Я лежала в канаве, парализованная от страха. Немцы были в десяти метрах от меня. Вся моя смелость и решимость оказались не способны сопротивляться страху. Страху за себя и свою жизнь. Холодный пот стекал по моей спине. Я не могла пошевелится. Из своего укрытия я видела, как маму пинками загоняют в церковь. Все мои братья и сестра рядом с ней. Она сопротивляется. Загораживает собой детей, но силы были неравны. Мне больно смотреть, но я не могу отвести взгляда. Там же мои соседи, все те люди, кого я знаю всю жизнь. Последними в церковь заходят старики. Мои бабуля с дедом, поддерживая друг друга, мелкими шагами семенят к своей смерти. Я вижу, как перед последним шагом они крестятся на пороге, так принято, и сейчас не повод отступать от веры. Потом пинок, и они падают. А дверь с грохотом закрывается, и ее начинают заколачивать досками сверху.
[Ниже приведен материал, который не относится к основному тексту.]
Interactions and regulation (reference wiring, genes placed by orthology):
  129874132 [SEC13] group (129874132 [SEC13], 129896561 [SEC13], 129896713 [SEC13], 129887014 [SEC31]) binds 129886843 [SEC23] group (129886843 [SEC23], 129880969 [SEC23], 129894208 [SEC23], 129883330 [SEC23], 129901370 [SEC24], 129877826 [SEC24], 129875235 [SEC24]) and 129886098 [SAR1] group (129886098 [SAR1], 129887127 [SAR1], 129887347 [SAR1], 129901387 [SAR1]).
  129899524 [PREB]/129891943 [PREB] activates 129886098 [SAR1] group.
  129890434 [ERO1L]/129892078 [ERO1L] activates 129899340 [PDIA1] group (129899340 [PDIA1], 129900544 [PDIA1], 129901261 [PDIA1], 129901648 [PDIA1], 129902582 [PDIA1], 129904006 [PDIA1], 129879137 [PDIA1], 129880496 [PDIA1], 129896818 [PDIA1], 129898586 [PDIA1], 129886100 [PDIA6], 129892520 [PDIA6]).
  129870167 [BCAP31]/129882643 [BCAP31]/129874033 [BCAP31] binds the complex of 129885349 [SSR1] group (129885349 [SSR1], 129876628 [SSR1], 129895159 [SSR2], 129874432 [SSR2]) + 129876291 [SEC61A] group (129876291 [SEC61A], 129891619 [SEC61A], 129872218 [SEC61A], 129901500 [SEC61B], 129880751 [SEC61B], 129880752 [SEC61B], 129901429 [SEC61G], 129896669 [SEC61G]).
  129883013 [UBXN1_4] group (129883013 [UBXN1_4], 129883406 [UBXN1_4], 129887879 [UBXN6], 129891920 [NSFL1C], 129873046 [NSFL1C]) binds 129876211 [VCP] group (129876211 [VCP], 129902365 [VCP], 129891450 [VCP], 129882020 [VCP], 129895501 [VCP], 129898653 [VCP]).
  129899636 [NPLOC4] binds 129876211 [VCP] group and 129885394 [UFD1]/129885395 [UFD1].

Genes:
  129876291: uncharacterized protein LOC129876291 [K10956]
  129891619: preprotein translocase subunit SCY1, chloroplastic [K10956]
  129872218: uncharacterized protein LOC129872218 [K10956]
  129901500: protein transport protein Sec61 subunit beta [K09481]
  129880751: protein transport protein Sec61 subunit beta-like [K09481]
  129880752: protein transport protein Sec61 subunit beta-like [K09481]
  129901429: protein transport protein Sec61 subunit gamma-1-like [K07342]
  129896669: protein transport protein Sec61 subunit gamma-1 [K07342]
  129887972: uncharacterized protein LOC129887972 [K12275]
  129902566: uncharacterized protein LOC129902566 isoform X1 [K12275]
  129893930: dnaJ protein ERDJ2A-like [K09540]
  129882103: dnaJ protein ERDJ2-like [K09540]
  129902521: dolichyl-diphosphooligosaccharide--protein glycosyltransferase subunit 1A [K12666]
  129881149: dolichyl-diphosphooligosaccharide--protein glycosyltransferase subunit 1B [K12666]
  129891244: dolichyl-diphosphooligosaccharide--protein glycosyltransferase subunit 2-like [K12667]
  129880686: dolichyl-diphosphooligosaccharide--protein glycosyltransferase subunit 2-like [K12667]
  129888786: dolichyl-diphosphooligosaccharide--protein glycosyltransferase subunit DAD1-like [K12668]
  129889637: dolichyl-diphosphooligosaccharide--protein glycosyltransferase subunit DAD1 [K12668]
Organism: Schrenkiella parvula
Source: MapMan bin assignment (PLAZA 5.0)

Tyrosine aminotransferase (1):
Sp6g16050

4-hydroxyphenylpyruvate dioxygenase (1):
Sp1g05330

Homogentisate phytyltransferase (1):
Sp3g32400

MPBQ-methyltransferase (1):
Sp5g00140

Cyclase (1):
Sp7g30530

Methyltransferase (1):
Sp5g19260

Phytol kinase (2):
Sp6g20250, Sp6g38260

Phytyl-phosphate kinase (1):
Sp5g33710

MapMan bin: Redox homeostasis > tocopherol biosynthesis
Identifier: 10.6
Parent terms: is a Redox homeostasis
Child terms with annotated genes: Redox homeostasis > tocopherol biosynthesis > tyrosine aminotransferase (1); Redox homeostasis > tocopherol biosynthesis > 4-hydroxyphenylpyruvate dioxygenase (HPPD) (1); Redox homeostasis > tocopherol biosynthesis > homogentisate phytyltransferase (VTE2/HPT) (1); Redox homeostasis > tocopherol biosynthesis > MPBQ-methyltransferase (VTE3) (1); Redox homeostasis > tocopherol biosynthesis > tocopherol cyclase (VTE1/TC) (1); Redox homeostasis > tocopherol biosynthesis > gamma-tocopherol methyltransferase (VTE4/TMT) (1); Redox homeostasis > tocopherol biosynthesis > phytol kinase (VTE5) (2); Redox homeostasis > tocopherol biosynthesis > phytyl-phosphate kinase (VTE6) (1)
Organism: Eucalyptus grandis
Source: MapMan bin assignment (MapMan 3, Phytozome 201)

Genes assigned to this bin (174):
LOC104436071, EUGRSUZ_B00474, LOC104445094, LOC104416031, LOC104428853, LOC104422877, LOC104450595, LOC104437714, EUGRSUZ_F02523, LOC104455143, LOC104442720, LOC104445100, LOC104441992, LOC104418783, LOC104428852, LOC104422756, EUGRSUZ_K00747, LOC104456113, LOC104447564, LOC104446985, EUGRSUZ_K03278, LOC104417249, EUGRSUZ_E02883, LOC104418776, LOC104445090,
XM_030624625.1, LOC104417247, LOC104424718, EUGRSUZ_C03881, LOC104438850, LOC104416103, EUGRSUZ_H03132, LOC104427823, LOC104444489, LOC104449448, LOC104445080, EUGRSUZ_H03124, EUGRSUZ_L02991, LOC104450596, LOC104414529, LOC104425340, LOC104441574, LOC104414540, LOC104426587, EUGRSUZ_H03096, XM_030626803.1, LOC104414531, LOC104450000, LOC104438885, LOC104445088,
LOC104434098, EUGRSUZ_C03656, LOC104423299, LOC104426583, LOC104426836, LOC104424717, LOC104445082, XM_030634523.1, LOC104414538, LOC104417238, EUGRSUZ_L00351, EUGRSUZ_C00494, EUGRSUZ_L02699, EUGRSUZ_G00923, LOC104441988, EUGRSUZ_I01191, LOC104436072, EUGRSUZ_I01203, LOC104437721, XM_030635356.1, LOC104445669, EUGRSUZ_H03121, LOC104440577, LOC104427018, LOC104455979,
LOC104445089, EUGRSUZ_B02667, EUGRSUZ_E02079, LOC104432636, LOC104445087, LOC104445091, LOC104447583, EUGRSUZ_C03652, XM_030644976.1, LOC104421753, XM_030636874.1, LOC104418350, EUGRSUZ_L00788, EUGRSUZ_H03120, LOC104439070, LOC104424566, LOC104446519, LOC104419587, LOC104438309, LOC104454399, EUGRSUZ_C01027, LOC104414528, XM_030632136.1, EUGRSUZ_K00743, EUGRSUZ_K00749,
LOC104428346, EUGRSUZ_I01195, LOC104453584, EUGRSUZ_C00493, LOC104417049, LOC104443819, LOC104427845, LOC104430331, LOC104452882, EUGRSUZ_G00914, LOC104420047, LOC104443665, LOC104445098, EUGRSUZ_L02834, EUGRSUZ_L02796, EUGRSUZ_J03019, LOC104430264, LOC104452897, LOC120293507, LOC104426586, LOC104441822, LOC104440788, EUGRSUZ_L02835, LOC104450481, EUGRSUZ_H03100,
LOC104452899, LOC104416107, LOC104437717, LOC104424714, LOC104419560, LOC104418778, EUGRSUZ_K03277, LOC104414536, LOC104419570, LOC104426589, LOC104445085, EUGRSUZ_C00492, EUGRSUZ_C01284, EUGRSUZ_C01285, EUGRSUZ_G00930, LOC104424716, XM_030644454.1, LOC104456399, EUGRSUZ_H03119, LOC104426916, LOC104419545, XM_030632625.1, LOC104439066, XM_030631647.1, LOC104443083,
LOC104418774, EUGRSUZ_C01028, XM_030623798.1, LOC104436572, EUGRSUZ_L01228, LOC104414532, XM_030624632.1, LOC104425938, EUGRSUZ_C04394, LOC104418539, LOC104417239, LOC104449991, LOC104428851, LOC104433513, LOC104452898, EUGRSUZ_B02957, LOC104447594, LOC104428803, XM_030624767.1, EUGRSUZ_H03122, LOC104439898, LOC104426584, LOC104418781, LOC104452881

Further genes annotated to more specific terms (17):
- (s)-trans-2-amino-4-(2-aminoethoxy)-3-butenoate
- 1-aminocyclopropanecarboxylate
- EUGRSUZ_C00954
- EUGRSUZ_C03651
- EUGRSUZ_C03654
- EUGRSUZ_C03875
- EUGRSUZ_L01617
- EUGRSUZ_L02435
- EUGRSUZ_L02436
- EUGRSUZ_L03357
- EUGRSUZ_L03358
- LOC104424327 (probable aminotransferase ACS12)
- LOC104429768 (1-aminocyclopropane-1-carboxylate synthase)
- LOC104441716 (1-aminocyclopropane-1-carboxylate synthase)
- LOC104441838 (probable aminotransferase ACS10)
- LOC104449230 (1-aminocyclopropane-1-carboxylate synthase 3)
- LOC104450538 (1-aminocyclopropane-1-carboxylate oxidase 5)

MapMan bin: hormone metabolism > ethylene > synthesis-degradation
Identifier: 17.5.1
Parent terms: is a hormone metabolism > ethylene
Child terms with annotated genes: hormone metabolism > ethylene > synthesis-degradation > 1-aminocyclopropane-1-carboxylate synthase (9); hormone metabolism > ethylene > synthesis-degradation > 1-aminocyclopropane-1-carboxylate oxidase (6); hormone metabolism > ethylene > synthesis-degradation (1); hormone metabolism > ethylene > synthesis-degradation (1)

Если я сейчас закрою глаза, то вспомню каждую мелочь того дня. Запах травы и гари. Накрапывающий дождик и серые стальные тучи, на которые я потом смотрела до самой ночи. Но я не могу вспомнить лицо мамы, я помню только ее крик.
Последней подожгли церковь, двери и окна которой заколотили.
Немцы погрузили все, что смогли, в кузов грузовика. Двух коров привязали к телеге. И уехали так же быстро, как и появились. Но на момент их ухода церковь пылала уже два часа. Деревянная церковь сгорела очень быстро.
В тот день всю мою семью убили немцы. Ночью, лежа в мокрой канаве и глядя, как догорают остатки моей деревни, я поклялась убить Гитлера.
23.12.1949
Сегодня была операция. Я помогала молодому доктору. Один из наших отморозил ступню, когда пьяным заснул у барака. Через неделю началась гангрена. Доктор отрезал черную до колена ногу. Морфия очень мало, его дают только при полостных операциях. Беднягу привязали к столу, дали стакан спирта. Моя задача подавать инструменты и выполнять указания врача. Когда все прошло, я убирала операционную, пришел доктор и сказал, что я молодец. Круглые очки скрывают такие беззащитные глаза.
Та женщина, как же ее звали? Надя? Или Нина? Говорила, что, если я не выговорю и не проживу свою боль, – я умру. Она неправа, семь лет прошло, я все еще живая. А она мертва, и
он тоже. Все мертвы, только я все живу.